January’s trade deficit shrunk $8.7 billion to $51.1 billion, recovering from December’s unexpectedly large $59.8 billion deficit to return close to November’s $49.3 billion value. Goods imports fell $6.5 billion to $210.7, with significant drops for capital goods (-$3 billion) and crude oil (-$1.4 billion), while goods exports increased +$1.8 billion to $137.4 billion, with a drop in civilian aircraft exports (-$1.3 billion) taking away from increases for foods (+$1.3 billion) and automobiles (+$1.2 billion). Service exports edged up +$0.2 billion to $70.0 billion while imports fell -$0.3 billion to $47.8 billion. The deficit with China decreased -$5.5 billion primarily due to a -$5.7 billion drop in Chinese imports, while a -$5.8 billion drop in Canadian imports flipped a -$0.7 billion deficit to a +$1.4 billion surplus.
The final estimate of 2018 Q4 GDP was revised downward from 2.6% to 2.2%, bringing 2018 yearly GDP to 2.9% compared to 2.2% for 2017. The downward revisions for the quarter were primarily due to lowered estimates for consumer spending, government spending, and nonresidential fixed investments.
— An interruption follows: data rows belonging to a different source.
One subsystem of filtered-Reactions.tbl (DriesClose/Validation-PaRMMoSaHN), a genome-scale metabolic model of an organism or community that the file does not name: 19 reactions and 21 genes.

1. L-Tyrosine:tRNA(Tyr) ligase (AMP-forming), EC 6.1.1.1
   ATP + L-Tyrosine + tRNA(Tyr) <-> PPi + H+ + AMP + L-Tyrosyl-tRNA(Tyr)  (cytosol)
   Genes: EABAIN_02130

2. L-Alanine:tRNA(Ala) ligase (AMP-forming), EC 6.1.1.7
   ATP + L-Alanine + tRNA(Ala) <-> PPi + H+ + AMP + L-Alanyl-tRNA  (cytosol)
   Genes: EABAIN_09320

3. L-Arginine:tRNA(Arg) ligase (AMP-forming), EC 6.1.1.19
   ATP + L-Arginine + tRNA(Arg) <-> PPi + H+ + AMP + L-Arginyl-tRNA  (cytosol)
   Genes: EABAIN_11310

4. L-Asparagine:tRNA(Asn) ligase (AMP-forming), EC 6.1.1.22
   ATP + L-Asparagine + tRNA(Asn) <-> PPi + H+ + AMP + Asn-tRNA(Asn)  (cytosol)
   Genes: EABAIN_10000

5. L-Cysteine:tRNA(Cys) ligase (AMP-forming), EC 6.1.1.16
   ATP + L-Cysteine + tRNA(Cys) <-> PPi + H+ + AMP + L-Cysteinyl-tRNA(Cys)  (cytosol)
   Genes: EABAIN_10370

6. Glycine:tRNA(Gly) ligase (AMP-forming), EC 6.1.1.14
   ATP + Glycine + tRNA(Gly) -> PPi + H+ + AMP + Glycyl-tRNA(Gly)  (cytosol)
   Genes: EABAIN_05860 and EABAIN_05865

7. L-Histidine:tRNA(His) ligase (AMP-forming), EC 6.1.1.21
   ATP + L-Histidine + tRNA(His) <-> PPi + H+ + AMP + L-Histidyl-tRNA(His)  (cytosol)
   Genes: EABAIN_10945

8. L-Isoleucine:tRNA(Ile) ligase (AMP-forming), EC 6.1.1.5
   ATP + L-Isoleucine + tRNA(Ile) -> PPi + H+ + AMP + L-Isoleucyl-tRNA(Ile)  (cytosol)
   Genes: EABAIN_10435 or EABAIN_11925

9. L-Leucine:tRNA(Leu) ligase (AMP-forming), EC 6.1.1.4
   ATP + L-Leucine + tRNA(Leu) <-> PPi + H+ + AMP + L-Leucyl-tRNA  (cytosol)
   Genes: EABAIN_04400

10. L-Methionine:tRNAMet ligase (AMP-forming), EC 6.1.1.10
   ATP + L-Methionine + tRNA(Met) <-> PPi + H+ + AMP + L-Methionyl-tRNA  (cytosol)
   Genes: EABAIN_04285

11. L-Phenylalanine:tRNA(Ala) ligase (AMP-forming), EC 6.1.1.20
   ATP + L-Phenylalanine + tRNA(Phe) <-> PPi + H+ + AMP + L-Phenylalanyl-tRNA(Phe)  (cytosol)
   Genes: EABAIN_10825 and EABAIN_10830

12. L-Proline:tRNA(Pro) ligase (AMP-forming), EC 6.1.1.15
   ATP + L-Proline + tRNA(Pro) <-> PPi + 2 H+ + AMP + L-Prolyl-tRNA(Pro)  (cytosol)
   Genes: EABAIN_11725

13. L-Serine:tRNA(Ser) ligase (AMP-forming), EC 6.1.1.11
   ATP + L-Serine + tRNA(Ser) <-> PPi + 2 H+ + AMP + L-Seryl-tRNA(Ser)  (cytosol)
   Genes: EABAIN_09260

14. L-Threonine:tRNA(Thr) ligase (AMP-forming), EC 6.1.1.3
   ATP + L-Threonine + tRNA(Thr) <-> PPi + 2 H+ + AMP + L-Threonyl-tRNA(Thr)  (cytosol)
   Genes: EABAIN_10730

15. L-Tryptophan -tRNA(Trp) ligase (AMP-forming), EC 6.1.1.2
   ATP + L-Tryptophan + tRNA(Trp) -> PPi + H+ + AMP + L-Tryptophanyl-tRNA(Trp)  (cytosol)
   Genes: EABAIN_00260

16. L-Valine:tRNAVal ligase (AMP-forming), EC 6.1.1.9
   ATP + L-Valine + tRNA(Val) <-> PPi + H+ + AMP + L-Valyl-tRNA(Val)  (cytosol)
   Genes: EABAIN_10435 or EABAIN_11925

17. L-Aspartate:tRNA(Asp) ligase (AMP-forming), EC 6.1.1.23
   ATP + L-Aspartate + tRNA(Asp) <-> PPi + H+ + AMP + L-Aspartyl-tRNA(Asp)  (cytosol)
   Genes: EABAIN_10000 or EABAIN_10930

18. L-Glutamate:tRNA(Glu) ligase (AMP-forming), EC 6.1.1.17
   ATP + L-Glutamate + tRNA-Glu -> PPi + H+ + AMP + L-Glutamyl-tRNA-Glu  (cytosol)
   Genes: EABAIN_11390

19. Lysyl-tRNA synthetase, EC 6.1.1.6
   ATP + L-Lysine + tRNA(Lys) <-> PPi + H+ + AMP + L-Lysine-tRNA (Lys)  (cytosol)
   Genes: EABAIN_02070

Genes: EABAIN_02130, EABAIN_09320, EABAIN_11310, EABAIN_10000, EABAIN_10370, EABAIN_05860, EABAIN_05865, EABAIN_10945, EABAIN_10435, EABAIN_11925, EABAIN_04400, EABAIN_04285, EABAIN_10825, EABAIN_10830, EABAIN_11725, EABAIN_09260, EABAIN_10730, EABAIN_00260, EABAIN_10930, EABAIN_11390, EABAIN_02070

Subsystem: tRNA charging
Valine, leucine, and isoleucine metabolism in Halomonas elongata
Subsystem of Halomonas_elongata_ModelV3 (EnuhBlaise/Halomonas-elongata-Genome-Scale-Model), a genome-scale metabolic model of Halomonas elongata. It holds 21 reactions and 23 genes.
The model file names no subsystems; reactions are grouped by the subsystem or pathway that their identifiers have in BiGG, VMH, KEGG or MetaCyc.

reaction | equation | compartment | EC | gene rule | PMID
3-hydroxyisobutyryl-CoA hydrolase | H2O + (S)-3-Hydroxyisobutyryl-CoA → CoA + H+ + 3-Hydroxy-2-methylpropanoate | cytosol | 3.1.2.4 | - | -
3-hydroxyisobutyrate dehydrogenase | NAD+ + 3-Hydroxy-2-methylpropanoate → H+ + NADH + (S)-Methylmalonate semialdehyde | cytosol | 1.1.1.35 | fig_6666666_879901_peg_1640 or fig_6666666_879901_peg_401 | -
Acetolactate synthase | H+ + 2 Pyruvate → (S)-2-Acetolactate + CO2 | cytosol | 2.2.1.6 | fig_6666666_879901_peg_2225 or fig_6666666_879901_peg_3014 or (fig_6666666_879901_peg_2939 and fig_6666666_879901_peg_2940) | -
Ketol-acid reductoisomerase (2,3-dihydroxy-3-methylbutanoate) | (R)-2,3-Dihydroxy-3-methylbutanoate + NADP+ ⇌ (S)-2-Acetolactate + H+ + NADPH | cytosol | 1.1.1.86 | fig_6666666_879901_peg_2943 | -
Acyl CoA dehydrogenase  isobutyryl CoA | O2 + 2 Isobutyryl-CoA → 2 H2O + 2 2-Methylprop-2-enoyl-CoA | cytosol | 1.3.99.2 | fig_6666666_879901_peg_403 | -
Dihydroxy-acid dehydratase (2,3-dihydroxy-3-methylbutanoate) | (R)-2,3-Dihydroxy-3-methylbutanoate → 3-Methyl-2-oxobutanoate + H2O | cytosol | 4.2.1.9 | fig_6666666_879901_peg_1065 or fig_6666666_879901_peg_1066 or fig_6666666_879901_peg_1243 or fig_6666666_879901_peg_2961 or fig_6666666_879901_peg_68 | -
2-isopropylmalate synthase | 3-Methyl-2-oxobutanoate + Acetyl-CoA + H2O → 3-Carboxy-3-hydroxy-4-methylpentanoate + CoA + H+ | cytosol | 2.3.3.13 | fig_6666666_879901_peg_1578 | -
2-isopropylmalate hydratase | 2-Isopropylmaleate + H2O ⇌ 3-Carboxy-3-hydroxy-4-methylpentanoate | cytosol | 4.2.1.33 | fig_6666666_879901_peg_90 and fig_6666666_879901_peg_91 | -
Valine dehydrogenase | H2O + NAD+ + L-Valine ⇌ 3-Methyl-2-oxobutanoate + H+ + NADH + Ammonium | cytosol | 1.4.1.23, 1.4.1.9 | fig_6666666_879901_peg_162 | -
Valine transaminase | 2-Oxoglutarate + L-Valine ⇌ 3-Methyl-2-oxobutanoate + L-Glutamate | cytosol | 2.6.1.6 | fig_6666666_879901_peg_2829 or fig_6666666_879901_peg_935 | -
Isoleucine transaminase | 2-Oxoglutarate + L-Isoleucine ⇌ (S)-3-Methyl-2-oxopentanoate + L-Glutamate | cytosol | 2.6.1.42 | fig_6666666_879901_peg_2829 or fig_6666666_879901_peg_935 | -
Leucine transaminase | 2-Oxoglutarate + L-Leucine ⇌ 4-Methyl-2-oxopentanoate + L-Glutamate | cytosol | 2.6.1.67 | fig_6666666_879901_peg_2829 | -
Leucine transaminase (irreversible) | 4-Methyl-2-oxopentanoate + L-Glutamate → 2-Oxoglutarate + L-Leucine | cytosol | 2.6.1.67 | fig_6666666_879901_peg_935 | -
L leucine dehydrogenase | H2O + L-Leucine + NAD+ ⇌ 4-Methyl-2-oxopentanoate + H+ + NADH + Ammonium | cytosol | 1.4.1.9 | fig_6666666_879901_peg_162 | -
3-isopropylmalate dehydrogenase | 3-Carboxy-2-hydroxy-4-methylpentanoate + NAD+ → 3-Carboxy-4-methyl-2-oxopentanoate + H+ + NADH | cytosol | 1.1.1.85 | fig_6666666_879901_peg_89 | -
2-Oxo-4-methyl-3-carboxypentanoate decarboxylation | 3-Carboxy-4-methyl-2-oxopentanoate + H+ → 4-Methyl-2-oxopentanoate + CO2 | cytosol | 1.1.1.85 | spontaneous | -
3-isopropylmalate dehydratase | 3-Carboxy-2-hydroxy-4-methylpentanoate ⇌ 2-Isopropylmaleate + H2O | cytosol | 4.2.1.33 | fig_6666666_879901_peg_90 and fig_6666666_879901_peg_91 | -
L-threonine deaminase | L-Threonine → 2-Oxobutanoate + Ammonium | cytosol | 4.3.1.19 | fig_6666666_879901_peg_2098 or fig_6666666_879901_peg_2667 or fig_6666666_879901_peg_732 | -
2-aceto-2-hydroxybutanoate synthase | 2-Oxobutanoate + H+ + Pyruvate → (S)-2-Aceto-2-hydroxybutanoate + CO2 | cytosol | 2.2.1.6 | fig_6666666_879901_peg_2225 or fig_6666666_879901_peg_3014 or (fig_6666666_879901_peg_2939 and fig_6666666_879901_peg_2940) | -
Ketol-acid reductoisomerase (2-Acetolactate) | (S)-2-Aceto-2-hydroxybutanoate + H+ + NADPH ⇌ (R)-2,3-Dihydroxy-3-methylpentanoate + NADP+ | cytosol | 1.1.1.86 | fig_6666666_879901_peg_2943 | -
Dihydroxy-acid dehydratase (2,3-dihydroxy-3-methylpentanoate) | (R)-2,3-Dihydroxy-3-methylpentanoate → (S)-3-Methyl-2-oxopentanoate + H2O | cytosol | 4.2.1.9 | fig_6666666_879901_peg_1065 or fig_6666666_879901_peg_1066 or fig_6666666_879901_peg_1243 or fig_6666666_879901_peg_2961 or fig_6666666_879901_peg_68 | -

Genes: fig_6666666_879901_peg_2225, fig_6666666_879901_peg_3014, fig_6666666_879901_peg_2939, fig_6666666_879901_peg_2940, fig_6666666_879901_peg_403, fig_6666666_879901_peg_1065, fig_6666666_879901_peg_1066, fig_6666666_879901_peg_1243, fig_6666666_879901_peg_2961, fig_6666666_879901_peg_68, fig_6666666_879901_peg_1640, fig_6666666_879901_peg_401, fig_6666666_879901_peg_2829, fig_6666666_879901_peg_935, fig_6666666_879901_peg_89, fig_6666666_879901_peg_90, fig_6666666_879901_peg_91, fig_6666666_879901_peg_1578, fig_6666666_879901_peg_2943, fig_6666666_879901_peg_162, fig_6666666_879901_peg_2098, fig_6666666_879901_peg_2667, fig_6666666_879901_peg_732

The acceleration of yearly GDP from 2017 to 2018 was based on yearly increases in nonresidential fixed investment, private inventories, government spending, exports, and consumer spending, with offsets from a downturn in residential investment, which has been negative for every quarter of 2018. The report also included corporate profits, which listed yearly pre-tax profits up +7.4% to $2.311 trillion, and after tax profits up +14.3% with corporate taxes falling -29% to $234.7 billion.
After tax disposable personal income dropped -0.2% in January as a result of decreases in dividend income, farm income and interest income, but rebounded +0.2% in February primarily due to increases in wages and proprietors’ income. Outlays for financial services and insurance helped push January’s spending on services up by +$20.8 billion, but a drop in new motor vehicle purchases led goods spending to a -$7.7 billion drop, limiting the overall increase to +$15.6 billion (+0.1%), while the personal savings rate slipped down from 7.7% to 7.5%. Overall prices dropped -0.1% for the month, but core prices, which exclude food and energy were up +0.1%. On a yearly basis, prices were up +1.4%, and yearly core inflation was +1.8%, dropping below the Federal Reserve’s +2.0% target.